Deu duas pancadas de leve no objeto, mas nenhum feixe de luz surgiu Já eram 23h, não podia ligar para o eletricista, era tarde demais. Então, decidiu riscar um fósforo, acender uma vela, qualquer coisa que projetasse a sombra da forma que queria. Conseguiu. Sentiu-se aliviada, ficou defronte a vela e nada. Cadê a sombra?
Procurou em todos os cantos, até debaixo da cama e nada. Esta noite não tinha sombra. Chegou a pensar que talvez o abajur não tivesse ligado para lhe esconder a verdade, e a vela, persona non grata como era decidiu mostrar-lhe o que realmente tinha acontecido. Besteira. Já estava começando a delirar.
Procurou um espelho, viu que estava tudo no mesmo lugar, morte não era. Beliscou-se intensamente, sentiu dor, morte não era. A voz estava como sempre aguda de irritar. Pensou em chamar o vizinho, relatar o caso, mas não... poderia interná-la por loucura. Ninguém ligava mesmo para sombra, só ela, quem ia reparar nisso. Tomou dois remédios “tarja preta” e enfim conseguiu dormir.
No dia seguinte, ainda assustada pensou se a história não seria um sonho, abriu a janela para que os raios de sol entrassem e constatou ausência de sombra. Perplexa, vestiu-se rápido, tomou dois goles de café e saiu.
No centro da cidade, as pessoas caminhavam com pressa e só Virgínia tinha reparado na ausência das sombras. Ficou feliz por não ser a única, mas triste porque perdeu a mania predileta de procurar a projeção, achar e analisar.
Apavorada, com sintomas de abstinência, agarrava qualquer um que passasse em sua frente para comunicar o caso.
- Cadê a sua sombra? Sumiu!! Você não percebe?
E as pessoas começaram a ter medo, não do caso, mas de Virgínia. Um policial observou a jovem e logo veio questionar o que estava acontecendo. Ela, sem medo, apontou para o chão e apenas disse: Cadê a sombra?
O policial sorriu.
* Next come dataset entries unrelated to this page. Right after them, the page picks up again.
Ifi44l, Cdh12, Creg1, Brsk2, Krt86, Pigp, Igsf9, Arfgap2, Aif1, Gamt, Pak2, Tax1bp1, Tent4b, Brox, Map4k1, Dcaf5, Rpa3, Adtrp, Cfap36, Emx2, Rubcn, Scyl3, Alas1, Tars1, Lif,
Rnls, Rtf1, Rmdn1, Cacna2d3, Plxnb1, Celsr3, Sdc1, Reln, Ift140, Hikeshi, Ncor2, Pou5f2, Sfrp2, Gbp4, Ccl5, Ankrd13a, Gdpd3, Btd, Spata13, 4930442H23Rik, Cys1, Bdh1, Kctd12, Klf17, Ggcx,
Tm7sf2, Plekhm3, Llph, Trpm6, Raph1, Lonrf3, Med11, Tmem63a, Ptges3, Gstk1, Sergef, Slc49a3, Zfp54, Cd300ld, Tmpo, Sectm1a, Slc44a3, Mamdc4, Pih1d2, Ppm1a, Zbtb1, Mrpl14, Cct7, Rusc1, Supt3,
Coq3, Cabcoco1, Chi3l1, Ca8, Birc2, Cenpb, Krt24, Fcer1g, Tslp, Gfm2, Pcbp4, Yeats2, Mmp10, Jazf1, Rac2, Fgf1, Hemgn, Nmt1, Pdzk1, Bcl7b, Fhod3, Abcd1, Zpbp2, Nat8f4, Smad6,
Rbbp9, Fbln2, Mfsd2a, Traf3ip3, Dennd2d, Sv2a, Gm5468, Pitpna, Secisbp2l, Enkur, Mfsd6l, Gpr152, Cdyl, Galnt1, Dnmt3l, Vipr1, Lck, Esyt2, Marveld2, Pdcl, Fignl1, Rwdd2b, Zmym3, Itgb3, Clgn,
Copb2, Prodh2, Ppp1r12c, Nek11, Asnsd1, Lax1, Srsf10, Fbxo21, Map2k4, A630076J17Rik, Rnf181, Atxn7l1, Tecpr2, Psmd9, Pdzrn4, Tmigd3, Bpifa3, Adcy7, Jak2, L3mbtl1, Lims2, Sike1, Exoc5, Shmt1, Wif1,
Slc27a5, Hsdl2, Ess2, Thg1l, Hps4, Hck, Dusp16, Sf3a3, Aldh1a3, Spry1, Plxna4, Gpr151, Dhrs3, Fam25a, Mtco2, Pitpnm3, Tusc2, Myo3a, Rfc3, Cyb5a, Tor1aip1, Mrpl49, Ric8a, Ncbp2, Zcrb1,
Scg3, Tmem47, Rtn4, Fto, Hnrnpl, Lekr1, Mylip, Nr1d2, Fmc1, Mettl13, Slc25a32, Kcns3, Dhx32, Zfp217, Or2c1, Eef1b2, Madd, Pwwp3a, Kiaa1522, Skic8, Gramd2b, Noxo1, Meis2, Numa1, Etfa,
Itgae, Arhgap44, Doc2g, Cggbp1, Treml6, Adcy2, Dnai4, Cep55, Ptpn6, Tex14, Cdon, Fkbp3, Clpx, Dnajc7, Drd3, Or4b1b, Dpt, Rela, Zc3h12b, Ppan, Rps29, Trbj2-7, Cep152, Tchp, Arhgef10,
Slc5a10, Nell1, Slx4, Dhx33, Ano5, Tmem140, Yipf1, Slit1, Mtif2, Pfn4, Nkx2-3, Ranbp17, Cep104, Prss51, Zdhhc8, Sell, Trpt1, Efhc2, CK137956, Shtn1, Ptpn5, Abca5, Psmd13, Gsap, Map3k4,
Epc1, Kcna2, Naa40, Syn2, Ikbkb, Plxdc2, Kxd1, Afap1l2, Nt5c3b, Opn1sw, Araf, Mx1, Xkr8, Mrpl34, Tbc1d5, Baz1b, Gm10135, Mapkapk2, Klhl22, Dkc1, Tbc1d16, Polr3b, Iqgap2, Ube2a, Tff2,
Ift56, Arhgap25, Adam5, Armcx2, Cald1, Prorsd1, Stambp, Nsg1, Phldb1, Oosp2, Galnt16, Mrgprf, Hoxc5, Hexim2, Tspo, Nt5m, Tpd52l1, Chat, Lamb2, Zfp664, Spaca9, Zfp944, Rbis, Krt12, BC034090,
Pus1, Pgghg, Mycl, Camkk1, Cep192, Adap1, Homer1, Hapln3, Ribc2, Zdhhc7, Mtmr11, Phlda3, Ubl7, Cd19, Tmem109, Tnf, Ywhaz, Mtfmt, Gm11110, Birc6, Nfkb2, Zbtb49, Ints11, Arid5b, Pik3r2,
Mbnl1, Nr1h4, Casp8ap2, Pou4f1, Ankrd44, Caprin1, Zfp609, Stn1, Uap1l1, Fh1, Wdr44, Cep170, Myo19, E2f2, A330017A19Rik, Snf8, Camta1, Armc6, Rmnd5a, Tmem167, Mlh1, Nudt2, Dus3l, Kcnq2, Abitram,
Fli1, H2-K1, Bbx, Psmd11, Golga3, R3hcc1, Nup85, Dnaaf19, Pabpc1l, Dnase1, Dsc3, Donson, Ccdc34, Dnajc12, Mon1a, Ppp4r1, Enpp2, Idi1, Cela1, Col6a6, Izumo1r, Agt, Crhbp, Sfxn4, Htr6,
Lrrc38, Rasgrp1, AK157302, Fads3, Grpel1, Susd6, Myt1, Htra1, Slc9a3, Abhd10, C1qtnf5, Pdlim2, Txndc15, Siah1b, Dbr1, Ssmem1, Rpl22, Zkscan6, Arhgdib, Ptprj, Col13a1, Nudc, Camkk2, Arhgef10l, Rplp0,
Cdkl3, Ell3, Dynlt2b, Serf1, Cep85, Mta1, Twf2, Zmym6, Pigx, Hilpda, Zbtb38, Spata7, Pcnp, Mecr, Pten, C730034F03Rik, Nhsl2, Cfap184, Hnrnpa3, Vit, Tk1, Anks3, Rpl5, Pex3, Gbp9,
Ssrp1, Gtf2e2, Zfp365, Helq, Ank, Focad, Coq10b, Asb8, Atf3, Srbd1, Gyg1, Tceal7, Krt32, Cop1, Ankar, Katnip, Gm14403, Nr0b2, Cxcr2, Cfap74, Heatr3, Mrfap1, Pdpk1, Rabl3, Kcnip4,
Kidins220, Pxylp1, Lhx2, Stag2, Fbxw27, Pfdn4, Upk3bl, Pim3, Zmynd15, Ppp1r15b, Pkdrej, Cyp11b1, Lrrc51, Dctn1, Mst1r, Arhgef39, Vps72, Btnl9, Rab35, Sult6b1, Tha1, S100a16, Mphosph8, Zfp989, Sun2,
Gm10644, Fstl3, Pou2f2, Cox7a1, Lancl1, Slc28a3, Lrrc3c, Septin11, Map3k5, Zfp943, Nrxn3, Akap9, Xlr3c, Prr11, Cul2, Avpr1b, Actrt3, D030025P21Rik, Med29, Myocd, Wars2, Ccnq, Fam174c, Slc35g1, Slc2a8,
Trmt6, Fbxo40, Xrn1, Stxbp5l, Stac, Tmem178b, Hmg20b, Cldn14, Slc6a5, Cdh26, Kcnmb1, Ephb6, Dll4, Rab3gap2, Cdc20b, Sppl2c, Azin2, Hoxd4, Mrps27, Gsx2, Plpp5, Fbln5, Obp2b, Cwc25, Fam107b,
GO term: chromosomal 5-methylcytosine DNA demethylation pathway
Species: Arabidopsis thaliana
Database: Gene Ontology annotations
Description: A process that chemically modifies 5-methylcytosine (5meC) to make it a substrate for the base excision repair pathway, which then restores the unmodified cytosine.
Identifier: GO:0141166
Parent terms: is a DNA metabolic process
Child terms with annotated genes: chromosomal 5-methylcytosine DNA demethylation, direct 5-methylcytosine excision pathway (4)
Aspect: biological process
Evidence codes: IEA electronic annotation

Genes annotated directly: involved in, IEA (5):
AT4G04957, DME, DML1, DML2, DML3
# Elevated urine 3-methyladipic acid level

Organism: Homo sapiens
Source: Human Phenotype Ontology gene annotations

The amount of 3-methyladipic acid in the urine, normalized for urine concentration, is above the upper limit of normal.

Genes with this phenotype in their diseases (4):
- ETFA (electron transfer flavoprotein subunit alpha): multiple acyl-CoA dehydrogenase deficiency (OMIM:231680, 1/4)
- ETFDH (electron transfer flavoprotein dehydrogenase): multiple acyl-CoA dehydrogenase deficiency (OMIM:231680, 1/4)
- FDFT1 (farnesyl-diphosphate farnesyltransferase 1): squalene synthase deficiency (OMIM:618156, 1/1)
- ETFB (electron transfer flavoprotein subunit beta): multiple acyl-CoA dehydrogenase deficiency (OMIM:231680, 1/4)

Identifier: HP:6000466
Parent terms: is a Elevated urinary dicarboxylic acid level
Organism: Caenorhabditis elegans
Source: WormEnrichr library KEGG 2019
Set type: genes taking part in a curated pathway

Genes (16):
apn-1, crn-1, exo-3, lig-1, nth-1, parp-1, parp-2, pcn-1, pold-1, pold-2, pole-1, pole-2, pole-3, pole-4, R04F11.3, ung-1

Gene list: Base excision repair
androgen independent prostate cancer
Homo sapiens, DisGeNET, all sources

UMLS: C1654637
Class: Neoplastic Process

Score 0.1 to 0.3 (2):
AR, EGFR

Score below 0.1, mostly text-mined (188):
BCL2, KLK3, TP53, EGF, ERBB2, GHRH, IL6, CXCL8, PIK3CA, PIK3CB, PIK3CD, PIK3CG, AKT1, CCND1, ESR2, GRP, HIF1A, COL18A1, BIRC3, CASP3, CDKN1A, CTNNB1, EDN1, EPHB2, ID1,
IGFBP3, IL4, LEP, MT-CO2, PIM1, PPARG, MAPK1, PTGS2, RGS2, TGFB1, CFLAR, LONP1, PDZD2, SLC12A9, TRPM8, MIR146A, MIR221, MIR222, MTCO2P12, ACP3, AKT2, ALOX5, AIRE, BIRC2, XIAP,
AQP9, AREG, BGLAP, BRCA2, DDR1, CALCA, CASP2, RUNX2, CCK, CDKN1B, CLK2, CYP3A4, CYP17A1, DUSP1, EGR1, ENO1, EREG, ERG, ESR1, ETV1, EZH2, FGF8, FOXO3, FOS, FOSB,
GLI2, GOLGB1, GPER1, FFAR1, NR3C1, GSTP1, GTF2H2, HOXC8, HPD, HSP90AA1, MRPL58, IGFBP6, CCN1, IL15, ITK, JUN, JUNB, JUND, KDR, LOXL2, MCL1, MEF2C, KMT2A, MME, MMP3,
MMP9, MUC1, PAWR, PAX2, PBX1, ABCB1, PLA2G1B, PLA2G2A, PLAG1, PPP2CA, PTPA, PRKCA, PRKCB, MAPK3, MAP2K5, PROS1, PTEN, RET, CXCL5, SFRP4, SGTA, SLC22A3, SOX2, STAT3, TLR2,
TMPRSS2, TNF, TP73, TWIST1, USF2, VCP, VIM, VIP, TFPI2, NCOA4, FOSL1, PTP4A2, PLA2G6, PLA2G10, TNFSF10, CCN6, NR1I2, MBD2, F2RL3, ABCG2, NPEPPS, AKT3, DHRS9, TNK2, YAP1,
CIB1, KAT5, IFI44, IVNS1ABP, NEU3, JTB, SUB1, PTGR1, MLC1, IL17RA, AGO2, SGSM3, PSAT1, VSX1, LEF1, TNFRSF12A, PMEPA1, PRDM16, MOSPD3, ATPAF1, WDR77, STEAP4, RIOX1, ARHGAP24, IL17RC,
PRRT2, HIPK1, FFAR4, PWAR4, LIN28B, MIR200B, MIR21, MIR212, MIR34A, MIR616, MIR618, LOC110351180, H3P33
Compound: ILOMASTAT
Species: Homo sapiens
Database: DGIdb

Targets (18):
- MMP15 (matrix metallopeptidase 15): inhibitor; GuideToPharmacology
- ADAM12 (ADAM metallopeptidase domain 12): inhibitor; GuideToPharmacology
- MMP12 (matrix metallopeptidase 12): inhibitor; GuideToPharmacology, TTD
- ADAM17 (ADAM metallopeptidase domain 17): inhibitor; GuideToPharmacology
- MMP1 (matrix metallopeptidase 1): inhibitor; GuideToPharmacology
- MMP14 (matrix metallopeptidase 14): inhibitor; GuideToPharmacology, TTD
- MMP26 (matrix metallopeptidase 26): inhibitor; GuideToPharmacology
- MMP9 (matrix metallopeptidase 9): inhibitor; GuideToPharmacology, TTD
- ADAM9 (ADAM metallopeptidase domain 9): inhibitor; GuideToPharmacology
- MMP8 (matrix metallopeptidase 8): inhibitor; GuideToPharmacology, TTD
- MMP13 (matrix metallopeptidase 13): inhibitor; GuideToPharmacology, TTD
- MMP7 (matrix metallopeptidase 7): inhibitor; GuideToPharmacology
- MMP3 (matrix metallopeptidase 3): inhibitor; GuideToPharmacology, TTD
- ADAM10 (ADAM metallopeptidase domain 10): inhibitor; GuideToPharmacology
- MMP16 (matrix metallopeptidase 16): inhibitor; GuideToPharmacology
- MMP21 (matrix metallopeptidase 21): TTD
- MMP17 (matrix metallopeptidase 17): inhibitor; GuideToPharmacology
- MMP2 (matrix metallopeptidase 2): inhibitor; GuideToPharmacology, TTD
# negative regulation of epidermal growth factor receptor signaling pathway

Organism: Canis lupus familiaris
Source: Gene Ontology annotations
Aspect: biological process
Evidence codes: IBA biological aspect of ancestor; IEA electronic annotation

Any process that stops, prevents, or reduces the frequency, rate or extent of epidermal growth factor receptor signaling pathway activity.

Genes annotated directly (3):
- CBLC (Cbl proto-oncogene C): involved in, IBA; IEA
- ZFYVE28 (zinc finger FYVE-type containing 28): involved in, IBA; IEA
- CBL (Cbl proto-oncogene): involved in, IBA; IEA

Genes annotated directly: involved in, IEA (8):
- EGFR (epidermal growth factor receptor)
- ERRFI1 (ERBB receptor feedback inhibitor 1)
- MVP (major vault protein)
- NUP62 (nucleoporin 62)
- PTPRJ (protein tyrosine phosphatase receptor type J)
- SH3GL2 (SH3 domain containing GRB2 like 2, endophilin A1)
- TNK2 (tyrosine kinase non receptor 2)
- TSG101 (tumor susceptibility 101)

Genes annotated directly: involved in, IBA (4):
- SPRY1 (sprouty RTK signaling antagonist 1)
- SPRY2 (sprouty RTK signaling antagonist 2)
- SPRY3 (sprouty RTK signaling antagonist 3)
- SPRY4 (sprouty RTK signaling antagonist 4)

Further genes annotated to more specific terms (1):
RAB7A

Identifier: GO:0042059
Synonyms: down regulation of epidermal growth factor receptor signaling pathway; down-regulation of epidermal growth factor receptor signaling pathway; downregulation of epidermal growth factor receptor signaling pathway; negative regulation of EGF receptor signaling pathway; negative regulation of EGF receptor signalling pathway; negative regulation of EGFR signaling pathway
Parent terms: is a regulation of epidermal growth factor receptor signaling pathway; is a negative regulation of ERBB signaling pathway
Regulates: negatively regulates epidermal growth factor receptor signaling pathway
Child terms with annotated genes: epidermal growth factor catabolic process (1); negative regulation of epidermal growth factor-activated receptor activity (1)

Deveria ser louca, pensou. Mas reparar mesmo se tinha sombra ou não, isto ele não fez. Apenas autuou a mulher e levou-a ao centro médico mais próximo.
Virginia não estava louca, realmente as sombras sumiram, mas ninguém prestava atenção a sua fala. O dia corriqueiro, a pressa, o trabalho e o olhar sobre o estranho espantavam qualquer ato de comunhão.
Foi avaliada. O médico nem olhou para o seu rosto, com o lápis na mão , prestando atenção no papel apenas questionou seus hábitos e o que sentia, anotou qualquer coisa, e recomendou apenas repouso.
Sabendo que aquilo tudo era desnecessário, retornou para casa e tentou ligar o abajur. Nada. Ele ainda não acendia. Talvez tivesse queimado a lâmpada, pensou.
Foi até a casa do vizinho e calma falou:
- Bom dia, Senhor Eduardo, como vai? Estou com um pequeno problema no meu abajur, poderia me ajudar?
- Virginia, estou bem, desculpe mas a comida está no fogo, e não posso ajudá-la agora. Talvez, mais tarde, ok?
Nem respondeu, saiu agoniada e reparou que o velho também não tinha sombra.
Questionou a si mesma sobre o caso e por que as pessoas não entendiam o que falava. Louca não era, mas ficar sem sombra, isto sim era um problema.
Tentou, tentou de tudo para fazer as pessoas analisarem o caso, mas ninguém a ouvia. Então, escreveu uma carta e correu em direção ao prédio mais alto. Atirou-se lá de cima.
Corpo estendido no chão e papel grudado no peito, o conteúdo apenas dizia: “a sombra sumiu, estamos sem sombra”!